In the records below, please retype word for word every line from the one containing "valine/L-aspartate => pantothenate (M00119)" through the final one, both included, and nothing else.
=== SOURCE INFORMATION ===
Pantothenate and CoA biosynthesis - Atlantibacter subterraneus
KEGG pathway asub00770
Organism: Atlantibacter subterraneus (Prokaryotes > Bacteria > Enterobacteria > Atlantibacter)
Class: Metabolism > Metabolism of cofactors and vitamins

[Pantothenate biosynthesis, valine/L-aspartate => pantothenate (module M00119, complete in this genome)]
Step 1: L-Valine <=> 3-Methyl-2-oxobutanoic acid. L-Valine + 2-Oxoglutarate <=> 3-Methyl-2-oxobutanoic acid + L-Glutamate (R01214, EC 2.6.1.42). Catalysed by branched-chain amino acid aminotransferase: NLZ15_21395.
Step 2: 3-Methyl-2-oxobutanoic acid => 2-Dehydropantoate. 5,10-Methylenetetrahydrofolate + 3-Methyl-2-oxobutanoic acid + H2O <=> Tetrahydrofolate + 2-Dehydropantoate (R01226, EC 2.1.2.11). Catalysed by 3-methyl-2-oxobutanoate hydroxymethyltransferase: panB (NLZ15_18115).
Step 3: 2-Dehydropantoate <=> (R)-Pantoate. (R)-Pantoate + NADP+ <=> 2-Dehydropantoate + NADPH + H+ (R02472, EC 1.1.1.169). Catalysed by 2-dehydropantoate 2-reductase: panE (NLZ15_16580).
Step 4: New starting compound: L-Aspartate => beta-Alanine. L-Aspartate <=> beta-Alanine + CO2 (R00489, EC 4.1.1.11). Catalysed by aspartate 1-decarboxylase: panD (NLZ15_18125).
Step 5: (R)-Pantoate + beta-Alanine => Pantothenate. ATP + (R)-Pantoate + beta-Alanine <=> AMP + Diphosphate + Pantothenate (R02473, EC 6.3.2.1). Catalysed by pantoate--beta-alanine ligase: panC (NLZ15_18120).

[Coenzyme A biosynthesis, pantothenate => CoA (module M00120, complete in this genome)]
Step 1: Pantothenate => D-4'-Phosphopantothenate. ATP + Pantothenate <=> ADP + D-4'-Phosphopantothenate (R03018, EC 2.7.1.33). Catalysed by type I pantothenate kinase: coaA (NLZ15_20990).
Step 2: D-4'-Phosphopantothenate => (R)-4'-Phosphopantothenoyl-L-cysteine. CTP + D-4'-Phosphopantothenate + L-Cysteine <=> CMP + Diphosphate + (R)-4'-Phosphopantothenoyl-L-cysteine (R04231, EC 6.3.2.5). Catalysed by phosphopantothenoylcysteine decarboxylase / phosphopantothenate---cysteine ligase: coaBC (NLZ15_21840).
Step 3: (R)-4'-Phosphopantothenoyl-L-cysteine => Pantetheine 4'-phosphate. (R)-4'-Phosphopantothenoyl-L-cysteine <=> Pantetheine 4'-phosphate + CO2 (R03269, EC 4.1.1.36). Catalysed by phosphopantothenoylcysteine decarboxylase / phosphopantothenate---cysteine ligase: coaBC.
Step 4: Pantetheine 4'-phosphate <=> Dephospho-CoA. ATP + Pantetheine 4'-phosphate <=> Diphosphate + Dephospho-CoA (R03035, EC 2.7.7.3). Catalysed by pantetheine-phosphate adenylyltransferase: coaD (NLZ15_21815).
Step 5: Dephospho-CoA => CoA. ATP + Dephospho-CoA <=> ADP + CoA (R00130, EC 2.7.1.24). Catalysed by dephospho-CoA kinase: coaE (NLZ15_18295).

[Further reactions]
Pantetheine 4'-phosphate <=> Dephospho-CoA. Dephospho-CoA + H2O <=> Pantetheine 4'-phosphate + AMP (R03036, EC 3.6.1.9). Catalysed by nucleoside triphosphate diphosphatase: mazG (NLZ15_04255).
CoA + Apo-[acyl-carrier protein] => Acyl-carrier protein + Adenosine 3',5'-bisphosphate. CoA + Apo-[acyl-carrier protein] <=> Adenosine 3',5'-bisphosphate + Acyl-carrier protein (R01625, EC 2.7.8.7, 2.7.8.-). Catalysed by holo-[acyl-carrier protein] synthase: acpS (NLZ15_05585); 4'-phosphopantetheinyl transferase: acpT (NLZ15_01050).
Acyl-carrier protein => Pantetheine 4'-phosphate + Apo-[acyl-carrier protein]. Acyl-carrier protein + H2O <=> Pantetheine 4'-phosphate + Apo-[acyl-carrier protein] (R01623, EC 3.1.4.14). Catalysed by acyl carrier protein phosphodiesterase: acpH (NLZ15_16745).
Pyruvate => (S)-2-Acetolactate. (S)-2-Acetolactate + CO2 <=> 2 Pyruvate (R00226, EC 2.2.1.6). Catalysed by acetolactate synthase I/II/III large subunit: ilvB (NLZ15_00095), ilvI (NLZ15_03385), ilvG (NLZ15_21405); acetolactate synthase I/III small subunit: ilvN (NLZ15_00100), ilvN (NLZ15_03390); acetolactate synthase II small subunit: ilvM (NLZ15_21400).
(S)-2-Acetolactate => (R)-2,3-Dihydroxy-3-methylbutanoate. (R)-2,3-Dihydroxy-3-methylbutanoate + NADP+ <=> (S)-2-Acetolactate + NADPH + H+ (R04439, EC 1.1.1.86). Catalysed by ketol-acid reductoisomerase: ilvC (NLZ15_21375).
(R)-2,3-Dihydroxy-3-methylbutanoate => 3-Methyl-2-oxobutanoic acid. (R)-2,3-Dihydroxy-3-methylbutanoate <=> 3-Methyl-2-oxobutanoic acid + H2O (R04441, EC 4.2.1.9). Catalysed by dihydroxy-acid dehydratase: NLZ15_09230, ilvD (NLZ15_19000), NLZ15_20460, ilvD (NLZ15_21390).
5,6-Dihydrouracil => 3-Ureidopropionate. 5,6-Dihydrouracil + H2O <=> 3-Ureidopropionate (R02269, EC 3.5.2.2). Catalysed by dihydropyrimidinase: hydA (NLZ15_03855).
3-Ureidopropionate => beta-Alanine. 3-Ureidopropionate + H2O <=> beta-Alanine + CO2 + Ammonia (R00905, EC 3.5.1.6). Catalysed by beta-ureidopropionase / N-carbamoyl-L-amino-acid hydrolase: NLZ15_17110.
Pantetheine => Pantetheine 4'-phosphate. ATP + Pantetheine <=> ADP + Pantetheine 4'-phosphate (R02971, EC 2.7.1.33). Catalysed by type I pantothenate kinase: coaA.
N-((R)-Pantothenoyl)-L-cysteine => (R)-4'-Phosphopantothenoyl-L-cysteine. ATP + N-((R)-Pantothenoyl)-L-cysteine <=> ADP + (R)-4'-Phosphopantothenoyl-L-cysteine (R04391, EC 2.7.1.33). Catalysed by type I pantothenate kinase: coaA.

[Modules complete in this genome]
Valine/isoleucine biosynthesis, pyruvate => valine / 2-oxobutanoate => isoleucine (M00019)
Pantothenate biosynthesis, valine/L-aspartate => pantothenate (M00119)
Coenzyme A biosynthesis, pantothenate => CoA (M00120)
===
-- RESPONSE BOX --
Pantothenate biosynthesis, valine/L-aspartate => pantothenate (M00119)
Coenzyme A biosynthesis, pantothenate => CoA (M00120)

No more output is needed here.